I am asking each of you to take an immediate public and personal position on the above proposal. There was a column in the Chapel Hill Herald on Tuesday, 2/13/07 and the Chapel Hill News, 2/14/07 that talked to all the reasons why Eubanks Road should not be the site of the new Landfill Transfer Station. However, the simple fact is that the Rogers Road community was made a promise in 1972 on placement of the Orange County landfill on Eubanks Road. When the landfill was filled to capacity, the Rogers Road community would no longer be subject to Orange County waste facilities and activities. We should not quibble on technicalities or wording. That was the spirit of the promise.
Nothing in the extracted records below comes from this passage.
ABA/WDS induced protein, and Protein of unknown function DUF674: EUGRSUZ_L00606, EUGRSUZ_K01813, EUGRSUZ_K01814, EUGRSUZ_J00058, EUGRSUZ_J00061, EUGRSUZ_J00053, EUGRSUZ_J00062, EUGRSUZ_J00054, EUGRSUZ_J00059, EUGRSUZ_J00057, EUGRSUZ_J00060, EUGRSUZ_J00056, EUGRSUZ_H04813, EUGRSUZ_F00490, EUGRSUZ_F03264, EUGRSUZ_E02067, EUGRSUZ_E02061, EUGRSUZ_E02066, EUGRSUZ_E02071, EUGRSUZ_E02058, EUGRSUZ_E02063, EUGRSUZ_E02068, EUGRSUZ_E02065, EUGRSUZ_E02070, EUGRSUZ_E02064, EUGRSUZ_E02069, A0A059CUD1, EUGRSUZ_C03447, EUGRSUZ_C03431, A0A059CVU8, EUGRSUZ_C03449, EUGRSUZ_B01105
Mixed, incl. ABA/WDS induced protein, and Protein of unknown function DUF674: EUGRSUZ_L00606, EUGRSUZ_K01813, EUGRSUZ_K01814, EUGRSUZ_J00058, EUGRSUZ_J00061, EUGRSUZ_J00059, EUGRSUZ_J00057, EUGRSUZ_J00060, EUGRSUZ_J00056, EUGRSUZ_H04813, EUGRSUZ_F00490, EUGRSUZ_F03264, EUGRSUZ_E02067, EUGRSUZ_E02061, EUGRSUZ_E02066, EUGRSUZ_E02071, EUGRSUZ_E02058, EUGRSUZ_E02068, EUGRSUZ_E02070, EUGRSUZ_E02069, A0A059CUD1, EUGRSUZ_C03447, EUGRSUZ_C03431, A0A059CVU8, EUGRSUZ_C03449, EUGRSUZ_B01105
Mixed, incl. Protein of unknown function DUF674, and ABA/WDS induced protein: EUGRSUZ_L00606, EUGRSUZ_K01813, EUGRSUZ_K01814, EUGRSUZ_J00058, EUGRSUZ_J00061, EUGRSUZ_J00059, EUGRSUZ_J00057, EUGRSUZ_J00056, EUGRSUZ_H04813, EUGRSUZ_F00490, EUGRSUZ_F03264, EUGRSUZ_E02067, EUGRSUZ_E02058, EUGRSUZ_E02068, EUGRSUZ_E02070, EUGRSUZ_E02069, A0A059CUD1, EUGRSUZ_C03447, EUGRSUZ_C03431, A0A059CVU8, EUGRSUZ_B01105
Mixed, incl. Protein of unknown function DUF674, and Pollen allergen Ole e 1 family: EUGRSUZ_L00606, EUGRSUZ_K01813, EUGRSUZ_J00058, EUGRSUZ_J00059, EUGRSUZ_J00057, EUGRSUZ_J00056, EUGRSUZ_H04813, EUGRSUZ_F00490, EUGRSUZ_F03264, EUGRSUZ_E02058, EUGRSUZ_E02068, EUGRSUZ_E02070, A0A059CUD1, EUGRSUZ_C03431, A0A059CVU8, EUGRSUZ_B01105
Mixed, incl. Pollen allergen Ole e 1 family, and Protein of unknown function DUF674: EUGRSUZ_L00606, EUGRSUZ_K01813, EUGRSUZ_J00058, EUGRSUZ_J00059, EUGRSUZ_J00056, EUGRSUZ_H04813, EUGRSUZ_F00490, EUGRSUZ_F03264, EUGRSUZ_E02058, A0A059CUD1, A0A059CVU8
Mixed, incl. Allergen Ole e 1, conserved site, and Peroxisomal adenine nucleotide carrier 1/2: EUGRSUZ_L00606, EUGRSUZ_J00059, EUGRSUZ_F00490, EUGRSUZ_E02058, A0A059CVU8
Mixed, incl. poly(A) binding, and HEAT-like repeat: EUGRSUZ_K00657, EUGRSUZ_J01261, EUGRSUZ_H00136, EUGRSUZ_F02369, EUGRSUZ_F03253, EUGRSUZ_F03709
Mixed, incl. ABA/WDS induced protein, and Circadian regulation of translation: EUGRSUZ_L02417, EUGRSUZ_L02416, EUGRSUZ_K01310, EUGRSUZ_K01329, EUGRSUZ_J00084, EUGRSUZ_J01615, EUGRSUZ_J01901, EUGRSUZ_F02697, EUGRSUZ_F04031, EUGRSUZ_F04219, EUGRSUZ_D00723, EUGRSUZ_C01587
Mixed, incl. ABA/WDS induced protein, and Regulation of potassium ion transport: EUGRSUZ_L02417, EUGRSUZ_J01615, EUGRSUZ_J01901, EUGRSUZ_F02697, EUGRSUZ_F04031, EUGRSUZ_F04219, EUGRSUZ_D00723
Mixed, incl. Auxin canalisation, and Protein C2-DOMAIN ABA-RELATED: EUGRSUZ_L00151, EUGRSUZ_F03004, EUGRSUZ_F04023, EUGRSUZ_E02744, EUGRSUZ_C00587
Mostly uncharacterized, incl. 5S rDNA binding, and Nodulin-like: EUGRSUZ_L01337, EUGRSUZ_L01259, A0A058ZU81, EUGRSUZ_L00661, EUGRSUZ_K02522, EUGRSUZ_K02638, EUGRSUZ_J01803, EUGRSUZ_J02178, EUGRSUZ_J02277, EUGRSUZ_J02982, EUGRSUZ_H03629, EUGRSUZ_H03616, EUGRSUZ_H03624, EUGRSUZ_H03618, EUGRSUZ_G02877, EUGRSUZ_G02878, EUGRSUZ_F00428, EUGRSUZ_F02184, EUGRSUZ_F02367, EUGRSUZ_F02926, EUGRSUZ_F04117, EUGRSUZ_F04328, EUGRSUZ_E00348, EUGRSUZ_E01146, EUGRSUZ_D00339, EUGRSUZ_D02299, EUGRSUZ_D02385, EUGRSUZ_D02556, EUGRSUZ_C02714, EUGRSUZ_C02983, A0A059CX40, EUGRSUZ_B00492, EUGRSUZ_B00148, EUGRSUZ_B02818, EUGRSUZ_B03178, EUGRSUZ_B03872, EUGRSUZ_B03934, EUGRSUZ_A00580, EUGRSUZ_A00553, EUGRSUZ_A00567, EUGRSUZ_A01208, EUGRSUZ_A01654, EUGRSUZ_A01653, EUGRSUZ_A01981, EUGRSUZ_A01984, EUGRSUZ_A02884
Mostly uncharacterized, incl. 5S rDNA binding, and Telomere length regulation protein: EUGRSUZ_L01337, EUGRSUZ_L01259, EUGRSUZ_L00661, EUGRSUZ_K02522, EUGRSUZ_K02638, EUGRSUZ_J01803, EUGRSUZ_J02178, EUGRSUZ_J02277, EUGRSUZ_J02982, EUGRSUZ_H03629, EUGRSUZ_H03616, EUGRSUZ_G02877, EUGRSUZ_G02878, EUGRSUZ_F00428, EUGRSUZ_F02926, EUGRSUZ_E00348, EUGRSUZ_E01146, EUGRSUZ_D00339, EUGRSUZ_D02299, EUGRSUZ_D02385, EUGRSUZ_D02556, EUGRSUZ_C02714, EUGRSUZ_C02983, A0A059CX40, EUGRSUZ_B00492, EUGRSUZ_B00148, EUGRSUZ_B02818, EUGRSUZ_B03178, EUGRSUZ_B03934, EUGRSUZ_A00580, EUGRSUZ_A00553, EUGRSUZ_A00567, EUGRSUZ_A01208, EUGRSUZ_A01654, EUGRSUZ_A01981, EUGRSUZ_A01984, EUGRSUZ_A02884
Mostly uncharacterized, incl. 5S rDNA binding, and Telomere length regulation protein: EUGRSUZ_L01337, EUGRSUZ_L01259, EUGRSUZ_L00661, EUGRSUZ_K02638, EUGRSUZ_J01803, EUGRSUZ_J02178, EUGRSUZ_J02277, EUGRSUZ_H03629, EUGRSUZ_H03616, EUGRSUZ_F00428, EUGRSUZ_F02926, EUGRSUZ_E00348, EUGRSUZ_D00339, EUGRSUZ_D02299, EUGRSUZ_D02385, EUGRSUZ_D02556, EUGRSUZ_C02714, EUGRSUZ_C02983, EUGRSUZ_B00492, EUGRSUZ_B00148, EUGRSUZ_B02818, EUGRSUZ_B03178, EUGRSUZ_B03934, EUGRSUZ_A00580, EUGRSUZ_A00553, EUGRSUZ_A00567, EUGRSUZ_A01208, EUGRSUZ_A01654, EUGRSUZ_A01981, EUGRSUZ_A01984, EUGRSUZ_A02884
Mostly uncharacterized, incl. Telomere length regulation protein, and 5S rDNA binding: EUGRSUZ_L01337, EUGRSUZ_L01259, EUGRSUZ_L00661, EUGRSUZ_K02638, EUGRSUZ_J01803, EUGRSUZ_J02178, EUGRSUZ_J02277, EUGRSUZ_H03629, EUGRSUZ_H03616, EUGRSUZ_F00428, EUGRSUZ_F02926, EUGRSUZ_E00348, EUGRSUZ_D00339, EUGRSUZ_D02299, EUGRSUZ_D02385, EUGRSUZ_C02714, EUGRSUZ_C02983, EUGRSUZ_B00148, EUGRSUZ_B02818, EUGRSUZ_B03178, EUGRSUZ_B03934, EUGRSUZ_A00553, EUGRSUZ_A01208, EUGRSUZ_A01981, EUGRSUZ_A01984, EUGRSUZ_A02884
Mixed, incl. Telomere length regulation protein, and MIS12/MIND type complex: EUGRSUZ_L01337, EUGRSUZ_L01259, EUGRSUZ_K02638, EUGRSUZ_J01803, EUGRSUZ_J02277, EUGRSUZ_E00348, EUGRSUZ_B00148, EUGRSUZ_B02818, EUGRSUZ_B03178, EUGRSUZ_A01981, EUGRSUZ_A01984
Mixed, incl. MIS12/MIND type complex, and Transmembrane protein 42: EUGRSUZ_L01259, EUGRSUZ_K02638, EUGRSUZ_J02277, EUGRSUZ_B03178, EUGRSUZ_A01981, EUGRSUZ_A01984
Mixed, incl. RNA recognition motif. (a.k.a. RRM, RBD, or RNP domain), and K Homology domain, type 1: A0A058ZT78, EUGRSUZ_L00773, EUGRSUZ_K02572, EUGRSUZ_J00291, EUGRSUZ_J00004, A0A059ACT6, A0A059AEU5, EUGRSUZ_J02729, A0A059AHK1, EUGRSUZ_J02534, EUGRSUZ_J02849, EUGRSUZ_I00434, A0A059ANF4, A0A059ANU5, EUGRSUZ_I02363, EUGRSUZ_H00026, A0A059B5S9, EUGRSUZ_H04636, EUGRSUZ_H04838, EUGRSUZ_G02564, EUGRSUZ_G02908, EUGRSUZ_F02695, EUGRSUZ_F03082, EUGRSUZ_F03395, EUGRSUZ_F03759, EUGRSUZ_F04022, EUGRSUZ_F04205, EUGRSUZ_E01631, EUGRSUZ_E02424, EUGRSUZ_E03700, A0A059CAR4, EUGRSUZ_D01204, EUGRSUZ_D02255, EUGRSUZ_C01267, EUGRSUZ_C03299, EUGRSUZ_B03499, EUGRSUZ_A02501
Mixed, incl. 2-5 RNA ligase superfamily, and Tetratricopeptide repeat: EUGRSUZ_L00661, EUGRSUZ_J02178, EUGRSUZ_H03629, EUGRSUZ_H03616, EUGRSUZ_F00428, EUGRSUZ_F02926, EUGRSUZ_D02299, EUGRSUZ_C02714, EUGRSUZ_B03934, EUGRSUZ_A01208
Mixed, incl. K-box region: EUGRSUZ_H03629, EUGRSUZ_F02926, EUGRSUZ_D02299, EUGRSUZ_C02714, EUGRSUZ_B03934
Mixed, incl. RNA recognition motif. (a.k.a. RRM, RBD, or RNP domain), and Cold shock domain: A0A058ZT78, EUGRSUZ_L00773, EUGRSUZ_K02572, EUGRSUZ_J00004, A0A059ACT6, A0A059AEU5, EUGRSUZ_J02729, EUGRSUZ_J02534, EUGRSUZ_J02849, EUGRSUZ_I00434, A0A059ANF4, A0A059ANU5, EUGRSUZ_I02363, EUGRSUZ_H00026, A0A059B5S9, EUGRSUZ_H04636, EUGRSUZ_H04838, EUGRSUZ_G02564, EUGRSUZ_F03395, EUGRSUZ_F03759, EUGRSUZ_F04022, EUGRSUZ_F04205, EUGRSUZ_E01631, EUGRSUZ_E02424, EUGRSUZ_E03700, A0A059CAR4, EUGRSUZ_D01204, EUGRSUZ_D02255, EUGRSUZ_C01267, EUGRSUZ_C03299, EUGRSUZ_B03499, EUGRSUZ_A02501
Sialic acid metabolism, and Lipase-like: EUGRSUZ_H03618, EUGRSUZ_F02184, EUGRSUZ_F02367, EUGRSUZ_F04117, EUGRSUZ_B03872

We can talk about how that promise was already broken, but that would not be useful or productive. If the transfer station is located on or near Eubanks Road, it will clearly be a break of the promise and an act of intentional or unintentional “Environmental Racism”. This promise and the decades of contribution by the Rogers Road Community override all the other considerations of cost and expediency. As our current elected leaders, you are responsible to fulfill that original 1972 promise assuring the integrity of our local governments, adhering to the values of our community and just plain doing the right thing.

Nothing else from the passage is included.